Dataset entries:
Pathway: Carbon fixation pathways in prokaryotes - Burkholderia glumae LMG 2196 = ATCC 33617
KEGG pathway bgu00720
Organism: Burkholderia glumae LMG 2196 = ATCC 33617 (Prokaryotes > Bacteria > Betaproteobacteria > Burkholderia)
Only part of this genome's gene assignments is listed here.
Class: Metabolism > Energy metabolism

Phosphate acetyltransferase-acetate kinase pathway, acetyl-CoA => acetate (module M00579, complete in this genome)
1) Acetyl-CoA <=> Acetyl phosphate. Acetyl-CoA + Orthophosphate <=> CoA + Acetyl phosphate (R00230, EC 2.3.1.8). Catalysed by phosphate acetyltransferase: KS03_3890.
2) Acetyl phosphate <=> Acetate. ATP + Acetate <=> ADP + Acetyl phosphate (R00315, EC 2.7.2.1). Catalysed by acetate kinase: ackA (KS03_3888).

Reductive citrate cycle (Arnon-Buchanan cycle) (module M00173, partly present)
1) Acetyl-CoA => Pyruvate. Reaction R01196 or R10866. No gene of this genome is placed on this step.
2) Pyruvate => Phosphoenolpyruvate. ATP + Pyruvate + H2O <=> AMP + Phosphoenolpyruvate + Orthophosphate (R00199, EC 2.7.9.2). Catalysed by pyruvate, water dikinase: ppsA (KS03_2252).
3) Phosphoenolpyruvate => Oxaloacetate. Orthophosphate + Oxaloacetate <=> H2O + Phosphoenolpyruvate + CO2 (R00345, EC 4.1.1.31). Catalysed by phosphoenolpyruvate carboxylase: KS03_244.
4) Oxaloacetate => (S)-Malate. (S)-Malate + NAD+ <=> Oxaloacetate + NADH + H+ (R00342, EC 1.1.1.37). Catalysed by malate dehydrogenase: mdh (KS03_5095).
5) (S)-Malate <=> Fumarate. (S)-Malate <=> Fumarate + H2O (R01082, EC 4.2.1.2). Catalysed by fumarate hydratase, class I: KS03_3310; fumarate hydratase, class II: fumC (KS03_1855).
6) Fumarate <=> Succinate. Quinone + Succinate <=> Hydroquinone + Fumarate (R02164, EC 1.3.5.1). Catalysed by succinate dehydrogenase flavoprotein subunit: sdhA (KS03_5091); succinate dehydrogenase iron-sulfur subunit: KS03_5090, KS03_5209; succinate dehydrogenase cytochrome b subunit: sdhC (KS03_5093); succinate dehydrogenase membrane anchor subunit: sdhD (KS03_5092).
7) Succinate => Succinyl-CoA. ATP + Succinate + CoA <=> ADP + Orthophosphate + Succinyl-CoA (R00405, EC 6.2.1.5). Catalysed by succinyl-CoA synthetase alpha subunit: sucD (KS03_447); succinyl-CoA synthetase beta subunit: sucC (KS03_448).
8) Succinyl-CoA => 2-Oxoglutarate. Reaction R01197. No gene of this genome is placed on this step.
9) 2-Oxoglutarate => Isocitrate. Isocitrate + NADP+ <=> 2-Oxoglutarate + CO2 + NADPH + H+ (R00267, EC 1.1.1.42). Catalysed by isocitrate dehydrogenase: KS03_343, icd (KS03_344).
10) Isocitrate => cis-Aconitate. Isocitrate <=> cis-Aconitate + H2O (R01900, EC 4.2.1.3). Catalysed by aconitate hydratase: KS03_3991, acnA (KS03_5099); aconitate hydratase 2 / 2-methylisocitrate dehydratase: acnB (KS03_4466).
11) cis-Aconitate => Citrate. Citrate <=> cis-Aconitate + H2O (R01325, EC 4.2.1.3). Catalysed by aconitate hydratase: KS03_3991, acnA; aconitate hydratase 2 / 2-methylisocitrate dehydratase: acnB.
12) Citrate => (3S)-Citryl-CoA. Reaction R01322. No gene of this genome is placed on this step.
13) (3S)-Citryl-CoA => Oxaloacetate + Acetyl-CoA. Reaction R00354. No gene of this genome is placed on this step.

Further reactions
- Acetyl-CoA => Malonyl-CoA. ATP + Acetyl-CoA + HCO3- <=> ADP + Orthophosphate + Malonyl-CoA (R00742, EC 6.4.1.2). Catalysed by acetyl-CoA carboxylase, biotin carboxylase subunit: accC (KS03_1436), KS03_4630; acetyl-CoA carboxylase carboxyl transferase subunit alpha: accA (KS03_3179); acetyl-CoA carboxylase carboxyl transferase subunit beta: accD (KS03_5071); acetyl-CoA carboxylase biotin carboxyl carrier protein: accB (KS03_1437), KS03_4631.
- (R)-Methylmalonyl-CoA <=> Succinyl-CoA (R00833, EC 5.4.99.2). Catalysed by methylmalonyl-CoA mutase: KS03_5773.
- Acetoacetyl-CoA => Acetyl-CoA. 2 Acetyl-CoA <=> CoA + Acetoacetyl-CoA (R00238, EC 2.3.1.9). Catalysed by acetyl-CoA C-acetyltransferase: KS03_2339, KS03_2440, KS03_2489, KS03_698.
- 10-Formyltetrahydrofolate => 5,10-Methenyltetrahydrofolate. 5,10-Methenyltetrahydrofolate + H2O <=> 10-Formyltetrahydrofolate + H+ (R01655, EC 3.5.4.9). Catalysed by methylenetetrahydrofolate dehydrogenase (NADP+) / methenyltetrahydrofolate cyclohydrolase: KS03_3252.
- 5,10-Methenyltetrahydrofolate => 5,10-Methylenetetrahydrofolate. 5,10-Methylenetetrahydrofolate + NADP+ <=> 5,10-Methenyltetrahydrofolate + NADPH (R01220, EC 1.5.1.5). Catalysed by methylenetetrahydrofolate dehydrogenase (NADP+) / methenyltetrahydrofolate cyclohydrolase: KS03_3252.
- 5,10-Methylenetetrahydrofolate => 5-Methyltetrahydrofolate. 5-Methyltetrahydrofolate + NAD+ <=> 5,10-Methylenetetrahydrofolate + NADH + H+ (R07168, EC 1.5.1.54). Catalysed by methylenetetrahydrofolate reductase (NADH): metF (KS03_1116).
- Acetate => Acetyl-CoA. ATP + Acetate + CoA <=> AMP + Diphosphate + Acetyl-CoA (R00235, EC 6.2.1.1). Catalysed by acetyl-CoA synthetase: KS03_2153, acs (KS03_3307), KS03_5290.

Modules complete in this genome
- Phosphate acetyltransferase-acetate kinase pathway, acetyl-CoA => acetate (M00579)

--

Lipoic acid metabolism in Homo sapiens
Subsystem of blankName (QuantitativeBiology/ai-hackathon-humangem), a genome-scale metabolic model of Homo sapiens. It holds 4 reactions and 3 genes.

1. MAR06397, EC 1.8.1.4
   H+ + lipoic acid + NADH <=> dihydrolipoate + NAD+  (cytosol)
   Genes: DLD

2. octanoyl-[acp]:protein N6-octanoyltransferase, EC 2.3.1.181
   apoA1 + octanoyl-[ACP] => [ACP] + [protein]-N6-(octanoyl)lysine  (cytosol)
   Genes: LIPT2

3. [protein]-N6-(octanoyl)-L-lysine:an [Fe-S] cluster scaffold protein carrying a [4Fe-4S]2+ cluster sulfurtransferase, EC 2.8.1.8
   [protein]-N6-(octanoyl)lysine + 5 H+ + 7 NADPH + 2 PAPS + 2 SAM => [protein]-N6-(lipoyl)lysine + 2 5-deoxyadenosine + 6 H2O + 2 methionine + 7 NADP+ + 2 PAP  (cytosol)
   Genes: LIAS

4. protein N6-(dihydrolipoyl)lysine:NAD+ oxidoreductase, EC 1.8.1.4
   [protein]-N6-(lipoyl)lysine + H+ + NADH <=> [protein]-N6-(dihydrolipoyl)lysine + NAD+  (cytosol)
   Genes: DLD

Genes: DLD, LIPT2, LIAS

--

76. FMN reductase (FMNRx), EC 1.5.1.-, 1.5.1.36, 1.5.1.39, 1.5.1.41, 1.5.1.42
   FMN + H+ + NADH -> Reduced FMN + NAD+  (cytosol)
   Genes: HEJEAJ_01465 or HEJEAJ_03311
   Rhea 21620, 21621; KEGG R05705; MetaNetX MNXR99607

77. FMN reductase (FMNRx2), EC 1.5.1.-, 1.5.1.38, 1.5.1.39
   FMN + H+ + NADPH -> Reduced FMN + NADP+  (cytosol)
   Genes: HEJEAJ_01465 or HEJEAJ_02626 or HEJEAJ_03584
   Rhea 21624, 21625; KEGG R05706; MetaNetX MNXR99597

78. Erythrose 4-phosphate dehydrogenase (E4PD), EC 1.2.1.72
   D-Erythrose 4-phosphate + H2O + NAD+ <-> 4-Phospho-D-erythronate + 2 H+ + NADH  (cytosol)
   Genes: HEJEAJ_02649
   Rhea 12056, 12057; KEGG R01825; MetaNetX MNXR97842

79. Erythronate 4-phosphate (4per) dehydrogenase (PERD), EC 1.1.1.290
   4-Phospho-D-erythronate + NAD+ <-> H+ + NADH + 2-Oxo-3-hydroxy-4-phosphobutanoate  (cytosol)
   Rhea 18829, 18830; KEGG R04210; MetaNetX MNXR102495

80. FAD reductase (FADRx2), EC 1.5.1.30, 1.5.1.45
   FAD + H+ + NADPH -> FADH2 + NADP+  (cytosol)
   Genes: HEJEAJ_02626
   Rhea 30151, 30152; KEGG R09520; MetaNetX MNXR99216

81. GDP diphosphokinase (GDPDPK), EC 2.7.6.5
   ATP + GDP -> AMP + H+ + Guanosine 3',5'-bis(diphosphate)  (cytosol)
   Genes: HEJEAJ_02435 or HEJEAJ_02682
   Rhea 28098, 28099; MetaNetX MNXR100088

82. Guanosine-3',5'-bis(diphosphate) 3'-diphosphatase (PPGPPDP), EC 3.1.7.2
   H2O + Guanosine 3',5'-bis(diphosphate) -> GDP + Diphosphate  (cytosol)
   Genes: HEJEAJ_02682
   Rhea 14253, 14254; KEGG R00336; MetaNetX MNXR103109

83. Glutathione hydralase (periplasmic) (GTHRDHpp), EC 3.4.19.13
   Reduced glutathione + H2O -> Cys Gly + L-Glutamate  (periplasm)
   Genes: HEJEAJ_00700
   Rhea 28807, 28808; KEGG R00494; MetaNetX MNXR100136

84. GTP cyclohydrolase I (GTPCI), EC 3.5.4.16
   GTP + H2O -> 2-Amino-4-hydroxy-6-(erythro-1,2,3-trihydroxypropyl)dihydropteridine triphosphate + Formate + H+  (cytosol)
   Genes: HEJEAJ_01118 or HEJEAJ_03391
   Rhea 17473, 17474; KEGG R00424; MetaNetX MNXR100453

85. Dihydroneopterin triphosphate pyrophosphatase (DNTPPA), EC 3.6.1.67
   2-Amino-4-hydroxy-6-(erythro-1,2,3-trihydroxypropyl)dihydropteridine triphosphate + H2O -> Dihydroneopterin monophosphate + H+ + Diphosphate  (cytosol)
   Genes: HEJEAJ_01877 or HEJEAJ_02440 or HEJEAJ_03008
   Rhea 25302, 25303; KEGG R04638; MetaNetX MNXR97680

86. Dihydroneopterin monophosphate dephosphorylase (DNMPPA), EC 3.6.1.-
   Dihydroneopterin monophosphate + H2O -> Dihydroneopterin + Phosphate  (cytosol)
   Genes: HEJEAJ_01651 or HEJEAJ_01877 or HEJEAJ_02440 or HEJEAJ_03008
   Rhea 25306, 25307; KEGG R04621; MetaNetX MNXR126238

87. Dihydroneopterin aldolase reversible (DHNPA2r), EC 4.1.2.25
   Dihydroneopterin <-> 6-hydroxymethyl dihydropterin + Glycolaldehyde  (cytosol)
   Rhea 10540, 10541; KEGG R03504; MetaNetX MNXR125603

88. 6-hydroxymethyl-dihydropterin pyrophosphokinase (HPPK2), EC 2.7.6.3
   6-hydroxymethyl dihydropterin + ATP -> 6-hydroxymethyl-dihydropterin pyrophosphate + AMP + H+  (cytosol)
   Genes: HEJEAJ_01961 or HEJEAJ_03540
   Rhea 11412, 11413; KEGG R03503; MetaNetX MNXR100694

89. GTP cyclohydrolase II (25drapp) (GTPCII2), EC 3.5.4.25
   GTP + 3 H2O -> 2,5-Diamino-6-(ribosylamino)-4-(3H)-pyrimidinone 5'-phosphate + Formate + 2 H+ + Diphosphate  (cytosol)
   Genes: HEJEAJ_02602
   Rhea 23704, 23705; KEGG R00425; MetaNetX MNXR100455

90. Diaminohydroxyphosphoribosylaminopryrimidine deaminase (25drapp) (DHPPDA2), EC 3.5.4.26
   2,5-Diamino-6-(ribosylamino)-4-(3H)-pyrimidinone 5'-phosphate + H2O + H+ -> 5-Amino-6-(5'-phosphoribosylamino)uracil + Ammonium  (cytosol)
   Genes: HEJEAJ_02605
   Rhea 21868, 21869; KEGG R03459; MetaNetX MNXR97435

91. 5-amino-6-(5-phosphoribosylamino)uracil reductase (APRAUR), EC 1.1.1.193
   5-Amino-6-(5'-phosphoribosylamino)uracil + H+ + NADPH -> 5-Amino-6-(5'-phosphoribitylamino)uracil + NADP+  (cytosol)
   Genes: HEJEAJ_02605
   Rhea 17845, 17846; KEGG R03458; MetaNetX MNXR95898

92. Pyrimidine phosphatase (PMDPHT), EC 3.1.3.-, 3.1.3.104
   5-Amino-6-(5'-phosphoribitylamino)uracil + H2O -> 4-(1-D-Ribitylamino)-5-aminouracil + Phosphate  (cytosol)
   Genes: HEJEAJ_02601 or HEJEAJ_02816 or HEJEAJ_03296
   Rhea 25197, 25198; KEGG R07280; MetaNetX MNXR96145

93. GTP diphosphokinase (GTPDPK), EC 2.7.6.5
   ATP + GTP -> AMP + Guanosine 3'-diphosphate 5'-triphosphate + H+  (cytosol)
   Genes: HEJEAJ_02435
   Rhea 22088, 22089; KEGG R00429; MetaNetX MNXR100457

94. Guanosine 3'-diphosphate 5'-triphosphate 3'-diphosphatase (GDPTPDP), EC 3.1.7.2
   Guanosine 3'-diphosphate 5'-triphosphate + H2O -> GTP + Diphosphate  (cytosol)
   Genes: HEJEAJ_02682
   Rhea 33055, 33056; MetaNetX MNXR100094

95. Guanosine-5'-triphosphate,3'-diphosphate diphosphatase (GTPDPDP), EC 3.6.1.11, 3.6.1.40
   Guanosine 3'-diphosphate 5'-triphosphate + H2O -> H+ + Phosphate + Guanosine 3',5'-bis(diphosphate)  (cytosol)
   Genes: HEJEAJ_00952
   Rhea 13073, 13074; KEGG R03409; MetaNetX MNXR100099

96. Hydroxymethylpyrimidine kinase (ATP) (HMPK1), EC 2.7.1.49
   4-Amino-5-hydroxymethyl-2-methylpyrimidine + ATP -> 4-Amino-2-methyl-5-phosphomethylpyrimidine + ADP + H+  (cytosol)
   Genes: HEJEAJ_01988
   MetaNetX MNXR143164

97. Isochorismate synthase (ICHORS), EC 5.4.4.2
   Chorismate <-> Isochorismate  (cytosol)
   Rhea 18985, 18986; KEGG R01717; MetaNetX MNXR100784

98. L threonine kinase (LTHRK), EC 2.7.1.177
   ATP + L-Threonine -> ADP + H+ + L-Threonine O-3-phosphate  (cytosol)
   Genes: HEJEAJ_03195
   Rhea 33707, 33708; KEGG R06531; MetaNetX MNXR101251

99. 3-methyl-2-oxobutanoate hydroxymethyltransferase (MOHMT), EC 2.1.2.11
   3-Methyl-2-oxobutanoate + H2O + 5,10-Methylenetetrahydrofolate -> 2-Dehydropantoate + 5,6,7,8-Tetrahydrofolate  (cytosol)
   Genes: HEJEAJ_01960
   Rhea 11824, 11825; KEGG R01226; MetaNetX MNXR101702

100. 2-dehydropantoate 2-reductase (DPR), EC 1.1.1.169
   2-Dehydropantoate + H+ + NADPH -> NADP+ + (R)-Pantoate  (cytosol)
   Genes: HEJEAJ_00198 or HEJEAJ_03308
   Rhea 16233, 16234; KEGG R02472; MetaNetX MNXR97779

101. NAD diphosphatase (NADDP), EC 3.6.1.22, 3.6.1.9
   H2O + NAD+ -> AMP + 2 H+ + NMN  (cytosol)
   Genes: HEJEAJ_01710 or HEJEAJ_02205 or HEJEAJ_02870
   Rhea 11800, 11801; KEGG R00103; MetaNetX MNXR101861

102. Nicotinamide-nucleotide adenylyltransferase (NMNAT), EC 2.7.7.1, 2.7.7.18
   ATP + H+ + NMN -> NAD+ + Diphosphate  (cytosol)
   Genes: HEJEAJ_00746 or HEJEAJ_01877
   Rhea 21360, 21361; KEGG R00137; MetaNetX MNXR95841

TASK INSTRUCTIONS → Nothing except a number is needed: how many lines of the entries contain the word "phosphoribitylamino"?

EXERCISE RESULT → 2